Wednesday, September 20, 2017

Activists report dire state of Myanmar’s prison system

Tuberculosis, cholera and dysentery are just some of the more common ailments plaguing inmates at Myanmar’s putrid penitentiaries.

An officer stands guard outside Insein Prison in Yangon on June 27. Photo: AFPAn officer stands guard outside Insein Prison in Yangon on June 27. Photo: AFP

While the country may be charting a rapid course of reform, behind the high walls and iron bars of the prison system positive change has proceeded at a more sluggish pace. Thousands of prisoners continue to be kept in grueling conditions where mistreatment and exploitation are still the norm, according to an activist group.

The Assistance Association for Political Prisoners (AAPP) released a study into Myanmar prisons on September 25 that painted a grim picture.

“[Prisons here] are hidden from the public eye and prisoners are shown little sympathy by the general public,” the report said.

“This creates an environment of increased impunity, which in turn leads to the violation of basic human rights for many individuals.”

Part of this was blamed on woefully outdated and rarely enforced regulations. The Prisons Act, also known as the India Act of 1894, is still in use today.
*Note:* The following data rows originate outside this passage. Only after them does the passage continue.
Organism: Vibrio cholerae serotype O1 (strain ATCC 39315 / El Tor Inaba N16961)

Member: D-alanine--D-alanine ligase, gene ddl (VC_A0572), UniProt Q9KM17, EC 6.3.2.4
  2 D-alanine + ATP = D-alanyl-D-alanine + ADP + phosphate + H(+) [RHEA:11224]
  Cofactors: Mg(2+), Mn(2+)
  Location: Cytoplasm
  Function: Cell wall formation.
  Evidence for the pathway: by sequence model
Member: Phospho-N-acetylmuramoyl-pentapeptide-transferase, gene mraY (VC_2404), UniProt Q9KPG4, EC 2.7.8.13
  UDP-N-acetyl-alpha-D-muramoyl-L-alanyl-gamma-D-glutamyl-meso-2,6-diaminopimeloyl-D-alanyl-D-alanine + di-trans,octa-cis-undecaprenyl phosphate = di-trans,octa-cis-undecaprenyl diphospho-N-acetyl-alpha-D-muramoyl-L-alanyl-D-glutamyl-meso-2,6-diaminopimeloyl-D-alanyl-D-alanine + UMP [RHEA:28386]
  Cofactors: Mg(2+)
  Location: Cell inner membrane; Multi-pass membrane protein
  Function: Catalyzes the initial step of the lipid cycle reactions in the biosynthesis of the cell wall peptidoglycan: transfers peptidoglycan precursor phospho-MurNAc-pentapeptide from UDP-MurNAc-pentapeptide onto the lipid carrier undecaprenyl phosphate, yielding undecaprenyl-pyrophosphoryl-MurNAc-pentapeptide, known as lipid I.
  Evidence for the pathway: by sequence model
Member: Penicillin-binding protein 1A, gene mrcA (VC_2635), UniProt Q9KNU5, EC 2.4.99.28, 3.4.16.4
  [GlcNAc-(1->4)-Mur2Ac(oyl-L-Ala-gamma-D-Glu-L-Lys-D-Ala-D-Ala)](n)-di-trans,octa-cis-undecaprenyl diphosphate + beta-D-GlcNAc-(1->4)-Mur2Ac(oyl-L-Ala-gamma-D-Glu-L-Lys-D-Ala-D-Ala)-di-trans,octa-cis-undecaprenyl diphosphate = [GlcNAc-(1->4)-Mur2Ac(oyl-L-Ala-gamma-D-Glu-L-Lys-D-Ala-D-Ala)](n+1)-di-trans,octa-cis-undecaprenyl diphosphate + di-trans,octa-cis-undecaprenyl diphosphate + H(+) [RHEA:23708]
  Preferential cleavage: (Ac)2-L-Lys-D-Ala-|-D-Ala. Also transpeptidation of peptidyl-alanyl moieties that are N-acyl substituents of D-alanine.
  Location: Cell inner membrane; Single-pass type II membrane protein
Member: Penicillin-binding protein 1B, gene mrcB (VC_0602), UniProt Q9KUC0, EC 2.4.99.28, 3.4.16.4
  [GlcNAc-(1->4)-Mur2Ac(oyl-L-Ala-gamma-D-Glu-L-Lys-D-Ala-D-Ala)](n)-di-trans,octa-cis-undecaprenyl diphosphate + beta-D-GlcNAc-(1->4)-Mur2Ac(oyl-L-Ala-gamma-D-Glu-L-Lys-D-Ala-D-Ala)-di-trans,octa-cis-undecaprenyl diphosphate = [GlcNAc-(1->4)-Mur2Ac(oyl-L-Ala-gamma-D-Glu-L-Lys-D-Ala-D-Ala)](n+1)-di-trans,octa-cis-undecaprenyl diphosphate + di-trans,octa-cis-undecaprenyl diphosphate + H(+) [RHEA:23708]
  Preferential cleavage: (Ac)2-L-Lys-D-Ala-|-D-Ala. Also transpeptidation of peptidyl-alanyl moieties that are N-acyl substituents of D-alanine.
  Location: Cell inner membrane; Single-pass type II membrane protein
  Function: Cell wall formation. Synthesis of cross-linked peptidoglycan from the lipid intermediates. The enzyme has a penicillin-insensitive transglycosylase N-terminal domain (formation of linear glycan strands) and a penicillin-sensitive transpeptidase C-terminal domain (cross-linking of the peptide subunits) (By similarity).
Member: UDP-N-acetylglucosamine 1-carboxyvinyltransferase, gene murA (VC_2514), UniProt Q9KP62, EC 2.5.1.7
  phosphoenolpyruvate + UDP-N-acetyl-alpha-D-glucosamine = UDP-N-acetyl-3-O-(1-carboxyvinyl)-alpha-D-glucosamine + phosphate [RHEA:18681]
  Location: Cytoplasm
  Evidence for the pathway: by sequence model
Member: UDP-N-acetylenolpyruvoylglucosamine reductase, gene murB (VC_0318), UniProt Q9KV40, EC 1.3.1.98
  UDP-N-acetyl-alpha-D-muramate + NADP(+) = UDP-N-acetyl-3-O-(1-carboxyvinyl)-alpha-D-glucosamine + NADPH + H(+) [RHEA:12248]
  Cofactors: FAD
  Location: Cytoplasm
  Evidence for the pathway: by sequence model
Member: UDP-N-acetylmuramate--L-alanine ligase, gene murC (VC_2400), UniProt Q9KPG8, EC 6.3.2.8
  UDP-N-acetyl-alpha-D-muramate + L-alanine + ATP = UDP-N-acetyl-alpha-D-muramoyl-L-alanine + ADP + phosphate + H(+) [RHEA:23372]
  Location: Cytoplasm
  Function: Cell wall formation.
  Evidence for the pathway: by sequence model
Member: UDP-N-acetylmuramoylalanine--D-glutamate ligase, gene murD (VC_2403), UniProt Q9KPG5, EC 6.3.2.9
  UDP-N-acetyl-alpha-D-muramoyl-L-alanine + D-glutamate + ATP = UDP-N-acetyl-alpha-D-muramoyl-L-alanyl-D-glutamate + ADP + phosphate + H(+) [RHEA:16429]
  Location: Cytoplasm
  Evidence for the pathway: by sequence model
Member: UDP-N-acetylmuramoyl-L-alanyl-D-glutamate--2,6-diaminopimelate ligase, gene murE (VC_2406), UniProt Q9X6N4, EC 6.3.2.13
  UDP-N-acetyl-alpha-D-muramoyl-L-alanyl-D-glutamate + meso-2,6-diaminopimelate + ATP = UDP-N-acetyl-alpha-D-muramoyl-L-alanyl-gamma-D-glutamyl-meso-2,6-diaminopimelate + ADP + phosphate + H(+) [RHEA:23676]
  Cofactors: Mg(2+)
  Location: Cytoplasm
  Evidence for the pathway: by sequence model
Member: UDP-N-acetylglucosamine--N-acetylmuramyl-(pentapeptide) pyrophosphoryl-undecaprenol N-acetylglucosamine transferase, gene murG (VC_2401), UniProt Q9KPG7, EC 2.4.1.227
  di-trans,octa-cis-undecaprenyl diphospho-N-acetyl-alpha-D-muramoyl-L-alanyl-D-glutamyl-meso-2,6-diaminopimeloyl-D-alanyl-D-alanine + UDP-N-acetyl-alpha-D-glucosamine = di-trans,octa-cis-undecaprenyl diphospho-[N-acetyl-alpha-D-glucosaminyl-(1->4)]-N-acetyl-alpha-D-muramoyl-L-alanyl-D-glutamyl-meso-2,6-diaminopimeloyl-D-alanyl-D-alanine + UDP + H(+) [RHEA:31227]
  Location: Cell inner membrane; Peripheral membrane protein; Cytoplasmic side
  Evidence for the pathway: by sequence model
Member: Glutamate racemase, gene murI (VC_0158), UniProt Q9KVI7, EC 5.1.1.3
  L-glutamate = D-glutamate [RHEA:12813]
  Function: Provides the (R)-glutamate required for cell wall biosynthesis.
  Evidence for the pathway: by sequence model
Member: Probable lipid II flippase MurJ, gene murJ (VC_0680), UniProt O34238
  Location: Cell inner membrane; Multi-pass membrane protein
  Function: Involved in peptidoglycan biosynthesis. Transports lipid-linked peptidoglycan precursors from the inner to the outer leaflet of the cytoplasmic membrane.
  Evidence for the pathway: by sequence model

Pathway: peptidoglycan biosynthesis (cell wall biogenesis) in Vibrio cholerae serotype O1 (strain ATCC 39315 / El Tor Inaba N16961).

This is complimented by the so-called Jail Manual which was last revised in 1950.

According to a 2015 report by the US State Department, there were 60,000 individuals held in approximately 43 prisons and 50 labour camps around Myanmar.

Basic health conditions in many of these facilities were described by the AAPP report as “abysmal”.

“Prisoners are plagued by a large number of different illnesses, including heart disease, malaria, high blood pressure and tuberculosis … Dysentery and scabies [are] considered a fairly normal condition in prison,” the report said.

Malnutrition was also a major concern with a number of prisoners “living on the brink of starvation”.

Sanitation is often so substandard that in some facilities sewage containers overflow with excrement on a regular basis.

The report cited one example from Sittwe Prison, where water wells and sewage holes are so close to one another that during the rainy season sewage mixes with the drinking water, causing cholera outbreaks and prisoner deaths.

Overcrowding was also described as “pervasive”.


Behind the walls of Insein


Site visits by a Myanmar National Human Rights Commission investigation team earlier this year revealed severe overcrowding in Hktami Prison in Sagaing Region, where 688 prisoners were held despite its 300-person capacity. Another visit, to Loikaw Prison in Kayah State found 518 inmates held despite a 409 person capacity.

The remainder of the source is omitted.